Consumers check out Huawei gadgets at a store in Qingdao, East China's Shandong Province on Friday. Photo: VCG

The Huawei Kirin 710A chip, based on 14-nanometer semiconductor technology, has achieved commercial mass production. It is the first pure Chinese chip with independent intellectual property rights.

Produced by the Shanghai-based Semiconductor Manufacturing International Corp (SMIC), the chips have a main frequency of 2.0 GHz, domestic financial news site chinastarmarket.cn reported on Monday.

It reported that almost every employee at SMIC Shanghai had received an Honor Play 4T smartphone on Sunday, with "Powered by SMIC FinFET" printed on the back.

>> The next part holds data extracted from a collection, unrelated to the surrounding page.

Transferases: transferring aldehyde or ketonic groups (EC 2.2) in the metabolic network seed_Seed224308_1 of Bacillus subtilis (strain 168)

- 2-succinyl-5-enolpyruvyl-6-hydroxy-3-cyclohexene-1-carboxylate synthase (rxn11702): 2-oxoglutarate + H(+) + isochorismate => CO2 + 5-enolpyruvoyl-6-hydroxy-2-succinyl-cyclohex-3-ene-1-carboxylate [cytoplasm]. Genes: peg.3085. EC 2.2.1.9
- (S)-2-Aceto-2-hydroxybutanoate pyruvate-lyase (carboxylating) (rxn03194): 2-oxobutanoate + 2-(1-hydroxyethyl)thiamine diphosphate <=> thiamine diphosphate + (S)-2-ethyl-2-hydroxy-3-oxobutanoate [cytoplasm]. Genes: peg.2833 and peg.2834. EC 2.2.1.6
- Sedoheptulose-7-phosphate:D-glyceraldehyde-3-phosphate glycolaldehyde transferase (rxn01200): alpha-D-ribofuranose 5-phosphate + D-xylulose 5-phosphate <=> D-glyceraldehyde 3-phosphate + 2 H(+) + D-sedoheptulose 7-phosphate [cytoplasm]. Genes: peg.1793. EC 2.2.1.1
- 2-Acetolactate pyruvate-lyase (carboxylating) (rxn02185): (2S)-2-acetolactate + thiamine diphosphate <=> 2-(1-hydroxyethyl)thiamine diphosphate + pyruvate [cytoplasm]. Genes: (peg.2833 and peg.2834) or peg.3608. EC 2.2.1.6
- D-Fructose 6-phosphate:D-glyceraldehyde-3-phosphate glycolaldehyde transferase (rxn00785): beta-D-fructose 6-phosphate + D-glyceraldehyde 3-phosphate <=> D-xylulose 5-phosphate + D-erythrose 4-phosphate [cytoplasm]. Genes: peg.1793. EC 2.2.1.1
- sedoheptulose-7-phosphate:D-glyceraldehyde-3-phosphate glyceronetransferase (rxn01333): beta-D-fructose 6-phosphate + D-erythrose 4-phosphate <=> D-glyceraldehyde 3-phosphate + D-sedoheptulose 7-phosphate [cytoplasm]. Genes: peg.3718. EC 2.2.1.2
- 1-Deoxy-D-xylulose-5-phosphate pyruvate-lyase (carboxylating) (rxn03909): D-glyceraldehyde 3-phosphate + H(+) + pyruvate => CO2 + 1-deoxy-D-xylulose 5-phosphate [cytoplasm]. Genes: peg.2431. EC 2.2.1.7
Organism: Oryza nivara. Proteins placed by automatic annotation (unreviewed entries).

Sub-pathway: CDP-diacylglycerol from sn-glycerol 3-phosphate
Step 1 of 3: glycerol-3-phosphate 1-O-acyltransferase (EC 2.3.1.15). Genes: ONIVA12G13500 (A0A0E0JAT5)
  sn-glycerol 3-phosphate + an acyl-CoA = a 1-acyl-sn-glycero-3-phosphate + CoA [RHEA:15325]
Step 2 of 3: 1-acylglycerol-3-phosphate O-acyltransferase (EC 2.3.1.51). Genes: ONIVA01G37950 (A0A0E0FU60), ONIVA05G22610 (A0A0E0HGI2), ONIVA11G20700 (A0A0E0J4N0)
  a 1-acyl-sn-glycero-3-phosphate + an acyl-CoA = a 1,2-diacyl-sn-glycero-3-phosphate + CoA [RHEA:19709]
Step 3 of 3: phosphatidate cytidylyltransferase (EC 2.7.7.41). Genes: ONIVA01G35980 (A0A0E0FTE6), ONIVA02G02040 (A0A0E0G0H9), ONIVA10G05350 (A0A0E0IQL2)
  a 1,2-diacyl-sn-glycero-3-phosphate + CTP + H(+) = a CDP-1,2-diacyl-sn-glycerol + diphosphate [RHEA:16229]

Not placed at a step:
Other members. Genes: ONIVA11G16150 (A0A0E0J303)

Pathway: CDP-diacylglycerol biosynthesis (phospholipid metabolism) in Oryza nivara.
Organism: Candidatus Pseudoramibacter fermentans. Proteins placed by automatic annotation (unreviewed entries).

Sub-pathway: CDP-diacylglycerol from sn-glycerol 3-phosphate
Step 3 of 3: phosphatidate cytidylyltransferase (EC 2.7.7.41). Genes: FRC53_06750 (A0A6L5GS94)
  a 1,2-diacyl-sn-glycero-3-phosphate + CTP + H(+) = a CDP-1,2-diacyl-sn-glycerol + diphosphate [RHEA:16229]

Pathway: CDP-diacylglycerol biosynthesis (phospholipid metabolism) in Candidatus Pseudoramibacter fermentans.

The phones showcases the commercialization of 14-nm FinFET chips made by SMIC.


Huawei's chip arm HiSilicon declined to confirm or deny the report when reached by the Global Times on Monday.

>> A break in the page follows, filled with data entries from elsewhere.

CDP-diacylglycerol biosynthesis in Daphnia pulex

Class: Phospholipid metabolism. Proteins placed by automatic annotation (unreviewed entries).

Sub-pathway: CDP-diacylglycerol from sn-glycerol 3-phosphate
Step 3 of 3: phosphatidate cytidylyltransferase (EC 2.7.7.41). Genes: DAPPUDRAFT_315618 (E9GA99), DAPPUDRAFT_202995 (E9HGG3), EOG090X06VP (A0A4Y7MQ08), EOG090X04NQ (A0A4Y7MU21)
  a 1,2-diacyl-sn-glycero-3-phosphate + CTP + H(+) = a CDP-1,2-diacyl-sn-glycerol + diphosphate [RHEA:16229]

Not placed at a step:
Other members. Genes: EOG090X04NQ (A0A4Y7MVY4), EOG090X06VP (A0A4Y7MW73)
  sn-glycerol 3-phosphate + hexadecanoyl-CoA = 1-hexadecanoyl-sn-glycero-3-phosphate + CoA [RHEA:35723]
  sn-glycerol 3-phosphate + (9Z)-octadecenoyl-CoA = 1-(9Z-octadecenoyl)-sn-glycero-3-phosphate + CoA [RHEA:37199]
  dodecanoyl-CoA + sn-glycerol 3-phosphate = 1-dodecanoyl-sn-glycerol 3-phosphate + CoA [RHEA:35727]
  (9Z,12Z)-octadecadienoyl-CoA + sn-glycerol 3-phosphate = 1-(9Z,12Z)-octadecadienoyl-sn-glycero-3-phosphate + CoA [RHEA:37203]
  sn-glycerol 3-phosphate + octadecanoyl-CoA = 1-octadecanoyl-sn-glycero-3-phosphate + CoA [RHEA:37195]
  1-acyl-sn-glycero-3-phospho-(1'-sn-glycerol) + an acyl-CoA = a 1,2-diacyl-sn-glycero-3-phospho-(1'-sn-glycerol) + CoA [RHEA:33203]
Step 1 of 3: glycerol-3-phosphate 1-O-acyltransferase (EC 2.3.1.15). Genes: ENSOSIG00000013231.1 (A0A8C7YF50)
  sn-glycerol 3-phosphate + an acyl-CoA = a 1-acyl-sn-glycero-3-phosphate + CoA [RHEA:15325]
  sn-glycerol 3-phosphate + hexadecanoyl-CoA = 1-hexadecanoyl-sn-glycero-3-phosphate + CoA [RHEA:35723]
  sn-glycerol 3-phosphate + (9Z)-octadecenoyl-CoA = 1-(9Z-octadecenoyl)-sn-glycero-3-phosphate + CoA [RHEA:37199]
  (9Z,12Z)-octadecadienoyl-CoA + sn-glycerol 3-phosphate = 1-(9Z,12Z)-octadecadienoyl-sn-glycero-3-phosphate + CoA [RHEA:37203]
  dodecanoyl-CoA + sn-glycerol 3-phosphate = 1-dodecanoyl-sn-glycerol 3-phosphate + CoA [RHEA:35727]
  sn-glycerol 3-phosphate + octadecanoyl-CoA = 1-octadecanoyl-sn-glycero-3-phosphate + CoA [RHEA:37195]
  1-acyl-sn-glycero-3-phospho-(1'-sn-glycerol) + an acyl-CoA = a 1,2-diacyl-sn-glycero-3-phospho-(1'-sn-glycerol) + CoA [RHEA:33203]
Step 3 of 3: phosphatidate cytidylyltransferase (EC 2.7.7.41). Genes: ENSOSIG00000003347.1 (A0A8C8DGZ8)
  a 1,2-diacyl-sn-glycero-3-phosphate + CTP + H(+) = a CDP-1,2-diacyl-sn-glycerol + diphosphate [RHEA:16229]
Step 3 of 3: phosphatidate cytidylyltransferase (EC 2.7.7.41). Genes: ENSOSIG00000023575.1 (A0A8C8A1A3)
  a 1,2-diacyl-sn-glycero-3-phosphate + CTP + H(+) = a CDP-1,2-diacyl-sn-glycerol + diphosphate [RHEA:16229]
  1-hexadecanoyl-2-(5Z,8Z,11Z,14Z-eicosatetraenoyl)-sn-glycero-3-phosphate + CTP + H(+) = 1-hexadecanoyl-2-(5Z,8Z,11Z,14Z-eicosatetraenoyl)-sn-glycero-3-cytidine-5'-diphosphate + diphosphate [RHEA:45652]
  1-octadecanoyl-2-(4Z,7Z,10Z,13Z,16Z,19Z-docosahexaenoyl)-sn-glycero-3-phosphate + CTP + H(+) = 1-octadecanoyl-2-(4Z,7Z,10Z,13Z,16Z,19Z-docosahexaenoyl)-sn-glycero-3-cytidine-5'-diphosphate + diphosphate [RHEA:45668]
  1-octadecanoyl-2-(9Z-octadecenoyl)-sn-glycero-3-phosphate + CTP + H(+) = 1-octadecanoyl-2-(9Z-octadecenoyl)-sn-glycero-3-cytidine-5'-diphosphate + diphosphate [RHEA:45664]
  1,2-di-(9Z-octadecenoyl)-sn-glycero-3-phosphate + CTP + H(+) = 1,2-di-(9Z-octadecenoyl)-sn-glycero-3-cytidine-5'-diphosphate + diphosphate [RHEA:45676]
  1-octadecanoyl-2-(9Z,12Z-octadecadienoyl)-sn-glycero-3-phosphate + CTP + H(+) = 1-octadecanoyl-2-(9Z,12Z-octadecadienoyl)-sn-glycero-3-cytidine-5'-diphosphate + diphosphate [RHEA:45660]
  1-octadecanoyl-2-(5Z,8Z,11Z,14Z-eicosatetraenoyl)-sn-glycero-3-phosphate + CTP + H(+) = 1-octadecanoyl-2-(5Z,8Z,11Z,14Z-eicosatetraenoyl)-sn-glycero-3-cytidine-5'-diphosphate + diphosphate [RHEA:45648]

Sun Yanbiao, head of Shenzhen-based research firm N1mobile, told the Global Times on Monday that research staff from both sides began exchanges on the project last year.

"The successful mass production benefits Huawei, as using chips provided by a manufacturer located in the Chinese mainland could help it reduce its reliance on Taiwan-based semiconductor maker TSMC, which will cushion shocks from China-US trade conflicts," Sun said.

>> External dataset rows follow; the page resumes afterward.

Organism: Alsobacter soli. Proteins placed by automatic annotation (unreviewed entries).

Sub-pathway: CDP-diacylglycerol from sn-glycerol 3-phosphate
Step 3 of 3: phosphatidate cytidylyltransferase (EC 2.7.7.41). Genes: SLNSH_04040 (A0A2T1HXN8)
  a 1,2-diacyl-sn-glycero-3-phosphate + CTP + H(+) = a CDP-1,2-diacyl-sn-glycerol + diphosphate [RHEA:16229]

Pathway: CDP-diacylglycerol biosynthesis (phospholipid metabolism) in Alsobacter soli.
Organism: Colletotrichum sojae. Proteins placed by automatic annotation (unreviewed entries).

Sub-pathway: CDP-diacylglycerol from sn-glycerol 3-phosphate
Step 3 of 3: phosphatidate cytidylyltransferase (EC 2.7.7.41). Genes: CSOJ01_07989 (A0A8H6MSS8)
  a 1,2-diacyl-sn-glycero-3-phosphate + CTP + H(+) = a CDP-1,2-diacyl-sn-glycerol + diphosphate [RHEA:16229]

Not placed at a step:
Other members. Genes: CSOJ01_15124 (A0A8H6IPA2)

Pathway: CDP-diacylglycerol biosynthesis (phospholipid metabolism) in Colletotrichum sojae.
CDP-diacylglycerol biosynthesis in Rhodococcus equi 103S

Class: Phospholipid metabolism. Proteins placed by automatic annotation (unreviewed entries).

Sub-pathway: CDP-diacylglycerol from sn-glycerol 3-phosphate
Step 3 of 3: phosphatidate cytidylyltransferase (EC 2.7.7.41). Genes: cdsA (REQ_18230, A0A3S5Y5Z0)
  a 1,2-diacyl-sn-glycero-3-phosphate + CTP + H(+) = a CDP-1,2-diacyl-sn-glycerol + diphosphate [RHEA:16229]
CDP-diacylglycerol biosynthesis in Listeria kieliensis

Class: Phospholipid metabolism. Proteins placed by automatic annotation (unreviewed entries).

Sub-pathway: CDP-diacylglycerol from sn-glycerol 3-phosphate
Step 3 of 3: phosphatidate cytidylyltransferase (EC 2.7.7.41). Genes: UR08_05410 (A0A3D8TV28)
  a 1,2-diacyl-sn-glycero-3-phosphate + CTP + H(+) = a CDP-1,2-diacyl-sn-glycerol + diphosphate [RHEA:16229]
CDP-diacylglycerol biosynthesis in Histoplasma capsulatum G186AR

Class: Phospholipid metabolism. Proteins placed by automatic annotation (unreviewed entries).

Sub-pathway: CDP-diacylglycerol from sn-glycerol 3-phosphate
Step 3 of 3: phosphatidate cytidylyltransferase (EC 2.7.7.41). Genes: HCBG_07881 (C0NY87)
  a 1,2-diacyl-sn-glycero-3-phosphate + CTP + H(+) = a CDP-1,2-diacyl-sn-glycerol + diphosphate [RHEA:16229]

Not placed at a step:
Other members. Genes: HCBG_03864 (C0NL34)
CDP-diacylglycerol biosynthesis in Agromyces luteolus

Class: Phospholipid metabolism. Proteins placed by automatic annotation (unreviewed entries).

Sub-pathway: CDP-diacylglycerol from sn-glycerol 3-phosphate
Step 3 of 3: phosphatidate cytidylyltransferase (EC 2.7.7.41). Genes: GLX25_15325 (A0A7C9LXY0)
  a 1,2-diacyl-sn-glycero-3-phosphate + CTP + H(+) = a CDP-1,2-diacyl-sn-glycerol + diphosphate [RHEA:16229]
Organism: Pseudovibrio denitrificans. Proteins placed by automatic annotation (unreviewed entries).

Sub-pathway: CDP-diacylglycerol from sn-glycerol 3-phosphate
Step 3 of 3: phosphatidate cytidylyltransferase (EC 2.7.7.41). Genes: SAMN05444141_104339 (A0A1I7BU95)
  a 1,2-diacyl-sn-glycero-3-phosphate + CTP + H(+) = a CDP-1,2-diacyl-sn-glycerol + diphosphate [RHEA:16229]

Pathway: CDP-diacylglycerol biosynthesis (phospholipid metabolism) in Pseudovibrio denitrificans.
CDP-diacylglycerol biosynthesis in Enterococcus canintestini

Class: Phospholipid metabolism. Proteins placed by automatic annotation (unreviewed entries).

Sub-pathway: CDP-diacylglycerol from sn-glycerol 3-phosphate
Step 3 of 3: phosphatidate cytidylyltransferase (EC 2.7.7.41). Genes: AKL21_08505 (A0A267HQJ5)
  a 1,2-diacyl-sn-glycero-3-phosphate + CTP + H(+) = a CDP-1,2-diacyl-sn-glycerol + diphosphate [RHEA:16229]
CDP-diacylglycerol biosynthesis in Hanseniaspora uvarum

Class: Phospholipid metabolism. Proteins placed by automatic annotation (unreviewed entries).

Sub-pathway: CDP-diacylglycerol from sn-glycerol 3-phosphate
Step 3 of 3: phosphatidate cytidylyltransferase (EC 2.7.7.41). Genes: AWRI3580_g3523 (A0A1E5RCZ1)
  a 1,2-diacyl-sn-glycero-3-phosphate + CTP + H(+) = a CDP-1,2-diacyl-sn-glycerol + diphosphate [RHEA:16229]

Not placed at a step:
Other members. Genes: AWRI3580_g505 (A0A1E5S0K3)
Organism: Asparagus officinalis
Source: MapMan bin assignment (PLAZA 5.0)

Genes assigned to this bin (7):
evm.TU.AsparagusV1_07.2337.V1.1, evm.TU.AsparagusV1_02.415.V1.1, evm.TU.AsparagusV1_04.1257.V1.1, evm.TU.AsparagusV1_06.146.V1.1, evm.TU.AsparagusV1_08.2290.V1.1, evm.TU.AsparagusV1_06.1890.V1.1, evm.TU.AsparagusV1_04.2292.V1.1

MapMan bin: Lipid metabolism > lipid trafficking > endoplasmic reticulum-plastid lipid transfer > phospholipid transverse translocation > ALA-ALIS flippase complex > regulatory component ALIS
Identifier: 5.8.2.1.1.2
Parent terms: is a Lipid metabolism > lipid trafficking > endoplasmic reticulum-plastid lipid transfer > phospholipid transverse translocation > ALA-ALIS flippase complex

Previously, all chips for Huawei mobile devices were designed by HiSilicon, and then manufactured by TSMC. But foreign media reported the US plans to prevent TSMC from selling chips to Huawei, which was put on the US' Entity List in May 2019.

As a chipmaker with high hopes of localizing chip manufacturing in the mainland and becoming an alternative to TSMC, SMIC announced on May 5 that it would apply to list on the sci-tech innovation board, a new Nasdaq-style tech board in Shanghai.

Following the news of mass production, A-shares relevant to chip manufacturing equipment lithography strengthened on Monday.

Shenzhen DongDa Photosensitive Science & Technology Co rose by the daily limit of 10 percent to 68.53 yuan ($9.68) per share, and Anji Microelectronics Technology Co rose by 6.54 percent to 280.05 yuan.

Global Times
Personally, I think it's time for HiSilicon to be spun off as an independent entity or sold to Unisoc/Tsinghua.
It means HiSilicon can continue designing and manufacturing chips without restriction, and then selling them to anyone.

This means more competition for Huawei, as their competitors can buy those chips as well.
But at least Huawei still has access, which is better than the alternative.
And Huawei gets a cash infusion to invest in R&D in other areas..

It also means Xiaomi, Oppo, Vivo can ditch Qualcomm in favour of HiSilicon for high-end smartphone chips.
And that ZTE could potentially build better 5G base stations as well.

So overall, the Chinese technology industry should end up stronger, whilst still working as hard as possible to de-Americanise.